## ACTIVITY
The task calls for each line of the records below in which the word "Streptomyces" appears.

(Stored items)
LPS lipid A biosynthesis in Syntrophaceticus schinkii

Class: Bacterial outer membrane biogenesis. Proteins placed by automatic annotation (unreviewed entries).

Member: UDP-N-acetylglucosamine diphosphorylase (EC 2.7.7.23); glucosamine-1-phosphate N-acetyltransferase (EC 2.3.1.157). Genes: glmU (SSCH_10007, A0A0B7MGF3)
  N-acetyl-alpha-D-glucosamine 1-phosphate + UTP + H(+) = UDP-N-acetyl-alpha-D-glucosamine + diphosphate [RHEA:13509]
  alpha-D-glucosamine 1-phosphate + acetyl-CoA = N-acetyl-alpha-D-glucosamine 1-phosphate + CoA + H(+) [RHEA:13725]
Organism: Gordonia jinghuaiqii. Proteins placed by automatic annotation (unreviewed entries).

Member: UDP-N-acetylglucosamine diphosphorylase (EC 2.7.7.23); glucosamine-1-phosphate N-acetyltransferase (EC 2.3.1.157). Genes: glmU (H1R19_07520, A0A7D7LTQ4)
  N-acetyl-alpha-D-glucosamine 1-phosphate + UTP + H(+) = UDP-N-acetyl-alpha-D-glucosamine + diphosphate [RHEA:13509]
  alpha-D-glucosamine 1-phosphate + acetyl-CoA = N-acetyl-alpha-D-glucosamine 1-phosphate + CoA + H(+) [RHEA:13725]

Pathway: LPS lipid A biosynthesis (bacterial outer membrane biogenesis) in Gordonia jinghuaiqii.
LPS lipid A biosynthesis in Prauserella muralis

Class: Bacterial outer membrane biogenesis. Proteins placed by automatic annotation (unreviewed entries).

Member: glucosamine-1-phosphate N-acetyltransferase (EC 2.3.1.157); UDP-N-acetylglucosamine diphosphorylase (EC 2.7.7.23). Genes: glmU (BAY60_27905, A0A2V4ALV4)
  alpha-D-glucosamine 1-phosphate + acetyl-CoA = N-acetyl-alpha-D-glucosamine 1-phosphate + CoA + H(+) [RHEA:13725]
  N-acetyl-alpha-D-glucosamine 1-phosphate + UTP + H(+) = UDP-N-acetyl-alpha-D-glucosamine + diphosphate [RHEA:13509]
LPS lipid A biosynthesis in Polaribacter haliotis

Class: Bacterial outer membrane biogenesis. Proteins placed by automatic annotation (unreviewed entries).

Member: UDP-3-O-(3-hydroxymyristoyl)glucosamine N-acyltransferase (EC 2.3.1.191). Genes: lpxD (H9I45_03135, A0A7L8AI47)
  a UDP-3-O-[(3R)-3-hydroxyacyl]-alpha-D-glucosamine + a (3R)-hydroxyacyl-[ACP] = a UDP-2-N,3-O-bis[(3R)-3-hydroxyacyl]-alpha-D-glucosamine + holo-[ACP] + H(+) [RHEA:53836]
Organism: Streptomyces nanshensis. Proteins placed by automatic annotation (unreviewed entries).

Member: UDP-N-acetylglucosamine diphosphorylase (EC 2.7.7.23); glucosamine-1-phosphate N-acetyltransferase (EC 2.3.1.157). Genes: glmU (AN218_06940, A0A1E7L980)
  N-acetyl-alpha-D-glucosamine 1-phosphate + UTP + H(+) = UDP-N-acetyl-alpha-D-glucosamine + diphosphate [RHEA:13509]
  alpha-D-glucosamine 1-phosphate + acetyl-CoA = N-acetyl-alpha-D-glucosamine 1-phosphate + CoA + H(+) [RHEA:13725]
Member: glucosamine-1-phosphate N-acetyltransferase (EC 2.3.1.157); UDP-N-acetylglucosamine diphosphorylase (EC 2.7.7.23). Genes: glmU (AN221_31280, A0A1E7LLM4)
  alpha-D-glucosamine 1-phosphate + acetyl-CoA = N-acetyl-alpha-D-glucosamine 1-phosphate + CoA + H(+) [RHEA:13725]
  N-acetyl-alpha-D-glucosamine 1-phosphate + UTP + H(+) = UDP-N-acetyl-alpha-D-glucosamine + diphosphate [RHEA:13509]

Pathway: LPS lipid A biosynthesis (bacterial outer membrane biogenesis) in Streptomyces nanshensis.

...

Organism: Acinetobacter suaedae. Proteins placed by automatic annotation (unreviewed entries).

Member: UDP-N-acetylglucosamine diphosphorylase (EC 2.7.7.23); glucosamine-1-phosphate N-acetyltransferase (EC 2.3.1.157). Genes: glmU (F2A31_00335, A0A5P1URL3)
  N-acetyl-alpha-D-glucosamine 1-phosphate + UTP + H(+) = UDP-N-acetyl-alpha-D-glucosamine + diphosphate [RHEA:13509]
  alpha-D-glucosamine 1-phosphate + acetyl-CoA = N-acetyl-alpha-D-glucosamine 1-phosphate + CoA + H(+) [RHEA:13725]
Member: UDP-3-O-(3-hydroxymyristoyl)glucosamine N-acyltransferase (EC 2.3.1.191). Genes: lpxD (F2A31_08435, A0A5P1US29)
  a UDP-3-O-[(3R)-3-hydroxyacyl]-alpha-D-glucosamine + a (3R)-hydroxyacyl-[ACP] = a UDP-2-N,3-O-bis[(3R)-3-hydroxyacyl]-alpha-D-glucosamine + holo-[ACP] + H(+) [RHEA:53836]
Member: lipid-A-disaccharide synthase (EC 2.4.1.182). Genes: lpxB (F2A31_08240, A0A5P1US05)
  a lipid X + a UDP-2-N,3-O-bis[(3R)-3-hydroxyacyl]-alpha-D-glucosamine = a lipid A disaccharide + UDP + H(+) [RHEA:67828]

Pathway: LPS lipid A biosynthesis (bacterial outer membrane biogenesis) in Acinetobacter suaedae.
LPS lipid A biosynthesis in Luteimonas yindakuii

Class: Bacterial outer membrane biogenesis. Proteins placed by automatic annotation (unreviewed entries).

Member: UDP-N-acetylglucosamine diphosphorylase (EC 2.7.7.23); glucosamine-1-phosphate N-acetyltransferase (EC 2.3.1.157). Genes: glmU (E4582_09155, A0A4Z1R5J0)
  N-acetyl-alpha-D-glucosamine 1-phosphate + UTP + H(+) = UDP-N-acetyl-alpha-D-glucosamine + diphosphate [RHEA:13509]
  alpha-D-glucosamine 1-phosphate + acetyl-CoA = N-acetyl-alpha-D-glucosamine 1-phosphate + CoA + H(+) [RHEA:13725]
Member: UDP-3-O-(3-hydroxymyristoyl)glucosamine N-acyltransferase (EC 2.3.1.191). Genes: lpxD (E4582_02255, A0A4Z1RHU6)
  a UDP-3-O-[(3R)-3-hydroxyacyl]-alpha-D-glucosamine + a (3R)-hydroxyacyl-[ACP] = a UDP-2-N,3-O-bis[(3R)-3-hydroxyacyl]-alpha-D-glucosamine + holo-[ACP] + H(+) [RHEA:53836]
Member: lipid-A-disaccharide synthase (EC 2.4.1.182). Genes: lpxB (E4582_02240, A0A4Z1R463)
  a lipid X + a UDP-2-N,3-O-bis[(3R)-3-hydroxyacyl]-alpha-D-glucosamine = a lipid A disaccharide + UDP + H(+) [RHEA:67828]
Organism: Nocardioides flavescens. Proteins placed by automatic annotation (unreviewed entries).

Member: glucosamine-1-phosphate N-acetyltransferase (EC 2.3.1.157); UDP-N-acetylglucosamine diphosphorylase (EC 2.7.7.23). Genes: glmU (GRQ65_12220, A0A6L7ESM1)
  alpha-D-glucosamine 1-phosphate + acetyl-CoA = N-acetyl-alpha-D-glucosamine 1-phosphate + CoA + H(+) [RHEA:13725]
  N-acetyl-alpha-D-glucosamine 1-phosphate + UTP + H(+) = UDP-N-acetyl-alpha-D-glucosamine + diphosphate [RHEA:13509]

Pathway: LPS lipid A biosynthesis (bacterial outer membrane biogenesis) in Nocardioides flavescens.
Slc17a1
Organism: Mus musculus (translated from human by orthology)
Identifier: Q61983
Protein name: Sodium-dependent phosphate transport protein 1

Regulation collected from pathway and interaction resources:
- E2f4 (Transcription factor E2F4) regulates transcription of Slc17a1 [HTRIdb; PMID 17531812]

* * *

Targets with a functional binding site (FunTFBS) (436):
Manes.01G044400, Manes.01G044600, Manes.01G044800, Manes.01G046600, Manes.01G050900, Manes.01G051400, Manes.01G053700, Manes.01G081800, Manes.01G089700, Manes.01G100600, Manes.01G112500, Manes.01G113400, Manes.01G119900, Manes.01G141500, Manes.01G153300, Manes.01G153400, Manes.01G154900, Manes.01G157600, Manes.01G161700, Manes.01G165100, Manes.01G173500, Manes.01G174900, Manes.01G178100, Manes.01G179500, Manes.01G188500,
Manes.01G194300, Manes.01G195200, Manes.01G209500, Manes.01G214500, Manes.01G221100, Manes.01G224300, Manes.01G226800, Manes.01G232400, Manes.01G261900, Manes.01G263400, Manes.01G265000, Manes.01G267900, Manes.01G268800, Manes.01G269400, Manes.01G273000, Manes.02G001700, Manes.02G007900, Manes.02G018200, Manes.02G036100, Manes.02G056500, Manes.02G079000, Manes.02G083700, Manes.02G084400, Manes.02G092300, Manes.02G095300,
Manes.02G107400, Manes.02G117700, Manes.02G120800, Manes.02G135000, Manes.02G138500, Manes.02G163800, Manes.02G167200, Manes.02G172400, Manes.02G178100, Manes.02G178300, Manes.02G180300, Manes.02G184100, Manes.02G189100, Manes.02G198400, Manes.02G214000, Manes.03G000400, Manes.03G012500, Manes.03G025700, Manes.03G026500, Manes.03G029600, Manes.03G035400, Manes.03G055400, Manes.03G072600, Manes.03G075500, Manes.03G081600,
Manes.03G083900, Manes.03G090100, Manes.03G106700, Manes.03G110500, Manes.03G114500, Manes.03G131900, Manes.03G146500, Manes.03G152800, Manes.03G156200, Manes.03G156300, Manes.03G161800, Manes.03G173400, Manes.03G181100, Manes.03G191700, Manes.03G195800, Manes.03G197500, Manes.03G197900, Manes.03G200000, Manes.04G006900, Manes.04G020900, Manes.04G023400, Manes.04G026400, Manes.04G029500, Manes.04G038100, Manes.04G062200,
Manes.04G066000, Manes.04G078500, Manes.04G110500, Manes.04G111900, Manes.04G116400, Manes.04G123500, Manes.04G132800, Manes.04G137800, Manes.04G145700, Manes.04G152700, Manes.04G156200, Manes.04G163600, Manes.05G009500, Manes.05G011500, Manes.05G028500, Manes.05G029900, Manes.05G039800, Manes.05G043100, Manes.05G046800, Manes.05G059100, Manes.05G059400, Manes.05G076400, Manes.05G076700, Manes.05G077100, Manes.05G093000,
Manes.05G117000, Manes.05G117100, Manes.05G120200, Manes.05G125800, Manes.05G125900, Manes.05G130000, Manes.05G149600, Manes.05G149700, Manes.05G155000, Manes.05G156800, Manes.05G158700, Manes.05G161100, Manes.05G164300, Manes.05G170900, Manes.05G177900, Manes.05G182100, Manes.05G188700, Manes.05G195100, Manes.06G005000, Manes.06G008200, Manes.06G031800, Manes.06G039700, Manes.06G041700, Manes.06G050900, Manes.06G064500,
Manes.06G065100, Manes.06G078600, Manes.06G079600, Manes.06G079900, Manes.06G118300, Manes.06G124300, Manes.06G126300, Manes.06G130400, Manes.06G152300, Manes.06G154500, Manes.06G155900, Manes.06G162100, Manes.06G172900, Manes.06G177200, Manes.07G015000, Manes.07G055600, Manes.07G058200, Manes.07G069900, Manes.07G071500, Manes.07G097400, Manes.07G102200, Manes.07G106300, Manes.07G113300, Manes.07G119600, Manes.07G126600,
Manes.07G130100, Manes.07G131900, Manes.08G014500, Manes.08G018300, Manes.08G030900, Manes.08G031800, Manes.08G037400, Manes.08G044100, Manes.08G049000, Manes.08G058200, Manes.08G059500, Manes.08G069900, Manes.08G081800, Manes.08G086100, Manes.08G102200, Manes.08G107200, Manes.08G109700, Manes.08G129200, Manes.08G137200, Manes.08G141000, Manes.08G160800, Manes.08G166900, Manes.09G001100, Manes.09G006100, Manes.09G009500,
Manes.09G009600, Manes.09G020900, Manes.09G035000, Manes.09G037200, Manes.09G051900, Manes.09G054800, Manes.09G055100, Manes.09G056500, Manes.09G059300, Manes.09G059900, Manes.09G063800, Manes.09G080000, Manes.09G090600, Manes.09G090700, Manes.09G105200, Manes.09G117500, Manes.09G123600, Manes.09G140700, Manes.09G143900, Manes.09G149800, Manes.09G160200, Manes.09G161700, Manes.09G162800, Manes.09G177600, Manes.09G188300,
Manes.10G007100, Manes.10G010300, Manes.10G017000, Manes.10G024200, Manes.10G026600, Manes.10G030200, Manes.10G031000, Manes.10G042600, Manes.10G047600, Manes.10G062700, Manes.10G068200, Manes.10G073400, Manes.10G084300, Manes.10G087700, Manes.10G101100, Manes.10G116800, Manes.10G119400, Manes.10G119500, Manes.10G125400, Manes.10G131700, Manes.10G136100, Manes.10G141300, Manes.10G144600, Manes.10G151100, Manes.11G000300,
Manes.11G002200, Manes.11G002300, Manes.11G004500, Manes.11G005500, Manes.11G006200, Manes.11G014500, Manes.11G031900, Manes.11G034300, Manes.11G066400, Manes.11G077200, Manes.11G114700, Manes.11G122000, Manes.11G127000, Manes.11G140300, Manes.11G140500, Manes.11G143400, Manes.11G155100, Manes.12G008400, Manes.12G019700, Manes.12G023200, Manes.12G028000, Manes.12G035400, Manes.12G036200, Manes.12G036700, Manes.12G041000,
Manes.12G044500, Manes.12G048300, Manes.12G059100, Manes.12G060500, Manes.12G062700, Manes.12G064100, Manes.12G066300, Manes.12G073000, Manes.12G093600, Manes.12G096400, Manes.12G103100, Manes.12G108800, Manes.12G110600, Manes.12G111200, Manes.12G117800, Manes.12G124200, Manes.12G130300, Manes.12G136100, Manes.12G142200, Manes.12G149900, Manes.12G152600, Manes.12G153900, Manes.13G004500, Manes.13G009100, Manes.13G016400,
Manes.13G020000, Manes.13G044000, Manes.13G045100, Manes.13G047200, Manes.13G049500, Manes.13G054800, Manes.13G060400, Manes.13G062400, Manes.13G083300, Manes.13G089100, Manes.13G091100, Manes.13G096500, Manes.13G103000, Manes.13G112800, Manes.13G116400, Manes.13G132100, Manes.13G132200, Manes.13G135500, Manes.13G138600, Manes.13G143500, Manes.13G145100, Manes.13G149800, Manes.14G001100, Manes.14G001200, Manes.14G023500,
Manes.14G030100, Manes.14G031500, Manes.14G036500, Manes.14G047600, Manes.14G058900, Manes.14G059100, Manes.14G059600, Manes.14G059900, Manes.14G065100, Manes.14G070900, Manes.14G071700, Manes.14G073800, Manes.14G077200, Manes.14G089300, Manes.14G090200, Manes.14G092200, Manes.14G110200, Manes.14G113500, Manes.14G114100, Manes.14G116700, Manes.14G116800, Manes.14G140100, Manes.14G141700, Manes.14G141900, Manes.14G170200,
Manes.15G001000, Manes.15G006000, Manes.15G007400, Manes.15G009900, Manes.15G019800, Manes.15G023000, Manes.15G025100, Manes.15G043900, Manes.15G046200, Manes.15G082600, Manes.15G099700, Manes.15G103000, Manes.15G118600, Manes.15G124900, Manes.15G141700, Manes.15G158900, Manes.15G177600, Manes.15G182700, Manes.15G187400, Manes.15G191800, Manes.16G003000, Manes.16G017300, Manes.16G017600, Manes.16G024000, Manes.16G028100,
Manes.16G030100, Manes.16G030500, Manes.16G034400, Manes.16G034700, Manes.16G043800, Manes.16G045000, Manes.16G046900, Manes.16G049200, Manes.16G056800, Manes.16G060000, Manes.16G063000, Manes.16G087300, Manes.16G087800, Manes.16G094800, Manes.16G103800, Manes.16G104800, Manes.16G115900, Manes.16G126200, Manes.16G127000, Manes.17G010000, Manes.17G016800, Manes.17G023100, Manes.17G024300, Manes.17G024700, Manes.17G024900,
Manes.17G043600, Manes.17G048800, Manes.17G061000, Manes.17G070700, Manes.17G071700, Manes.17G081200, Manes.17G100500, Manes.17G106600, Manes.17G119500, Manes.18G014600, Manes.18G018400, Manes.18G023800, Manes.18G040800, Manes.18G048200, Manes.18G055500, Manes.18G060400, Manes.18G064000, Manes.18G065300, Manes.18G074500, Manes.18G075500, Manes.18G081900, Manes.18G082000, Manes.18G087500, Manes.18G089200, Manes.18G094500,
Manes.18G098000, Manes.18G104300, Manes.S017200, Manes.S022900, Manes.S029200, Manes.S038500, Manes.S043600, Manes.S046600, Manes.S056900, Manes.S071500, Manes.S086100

## REPLY TO THE TASK
Organism: Streptomyces nanshensis. Proteins placed by automatic annotation (unreviewed entries).
Pathway: LPS lipid A biosynthesis (bacterial outer membrane biogenesis) in Streptomyces nanshensis.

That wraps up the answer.